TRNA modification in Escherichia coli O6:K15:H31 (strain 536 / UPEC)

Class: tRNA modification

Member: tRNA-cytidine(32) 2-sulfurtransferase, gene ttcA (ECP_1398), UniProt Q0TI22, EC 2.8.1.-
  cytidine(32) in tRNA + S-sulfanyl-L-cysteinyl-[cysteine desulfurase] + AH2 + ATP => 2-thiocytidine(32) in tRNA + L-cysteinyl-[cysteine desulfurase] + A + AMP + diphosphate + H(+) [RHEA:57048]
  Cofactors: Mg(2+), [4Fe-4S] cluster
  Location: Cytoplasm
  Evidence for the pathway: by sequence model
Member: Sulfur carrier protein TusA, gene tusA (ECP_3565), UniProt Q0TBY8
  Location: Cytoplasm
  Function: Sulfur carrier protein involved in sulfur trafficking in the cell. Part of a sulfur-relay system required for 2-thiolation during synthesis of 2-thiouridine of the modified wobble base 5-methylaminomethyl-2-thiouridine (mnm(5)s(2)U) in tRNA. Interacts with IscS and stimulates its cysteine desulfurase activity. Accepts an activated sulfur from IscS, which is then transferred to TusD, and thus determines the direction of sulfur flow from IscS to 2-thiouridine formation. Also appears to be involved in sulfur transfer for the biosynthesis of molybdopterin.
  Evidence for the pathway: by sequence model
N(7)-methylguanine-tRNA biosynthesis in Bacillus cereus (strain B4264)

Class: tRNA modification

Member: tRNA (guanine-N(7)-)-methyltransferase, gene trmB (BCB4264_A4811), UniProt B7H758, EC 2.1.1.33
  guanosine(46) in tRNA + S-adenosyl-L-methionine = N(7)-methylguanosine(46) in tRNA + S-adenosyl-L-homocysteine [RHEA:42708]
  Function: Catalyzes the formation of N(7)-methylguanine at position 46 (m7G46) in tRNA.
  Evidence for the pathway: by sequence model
---
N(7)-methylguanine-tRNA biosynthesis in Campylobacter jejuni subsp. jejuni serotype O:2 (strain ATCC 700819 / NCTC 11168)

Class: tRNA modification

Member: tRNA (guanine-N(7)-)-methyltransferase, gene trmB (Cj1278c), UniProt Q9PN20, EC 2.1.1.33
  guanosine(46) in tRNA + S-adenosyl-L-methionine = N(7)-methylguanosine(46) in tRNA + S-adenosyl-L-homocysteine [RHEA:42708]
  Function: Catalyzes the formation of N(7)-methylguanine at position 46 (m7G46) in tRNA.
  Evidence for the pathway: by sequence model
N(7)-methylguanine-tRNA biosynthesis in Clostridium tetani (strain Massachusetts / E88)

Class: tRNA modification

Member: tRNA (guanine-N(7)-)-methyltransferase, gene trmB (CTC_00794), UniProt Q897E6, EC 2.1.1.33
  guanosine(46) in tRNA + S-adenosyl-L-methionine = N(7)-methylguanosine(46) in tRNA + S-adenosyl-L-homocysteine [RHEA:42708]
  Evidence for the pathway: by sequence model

● **TASK INSTRUCTIONS**
For each line of the material that contains "desulfurase", return a copy.

● **WRITTEN RESPONSE**
  cytidine(32) in tRNA + S-sulfanyl-L-cysteinyl-[cysteine desulfurase] + AH2 + ATP => 2-thiocytidine(32) in tRNA + L-cysteinyl-[cysteine desulfurase] + A + AMP + diphosphate + H(+) [RHEA:57048]
  Function: Sulfur carrier protein involved in sulfur trafficking in the cell. Part of a sulfur-relay system required for 2-thiolation during synthesis of 2-thiouridine of the modified wobble base 5-methylaminomethyl-2-thiouridine (mnm(5)s(2)U) in tRNA. Interacts with IscS and stimulates its cysteine desulfurase activity. Accepts an activated sulfur from IscS, which is then transferred to TusD, and thus determines the direction of sulfur flow from IscS to 2-thiouridine formation. Also appears to be involved in sulfur transfer for the biosynthesis of molybdopterin.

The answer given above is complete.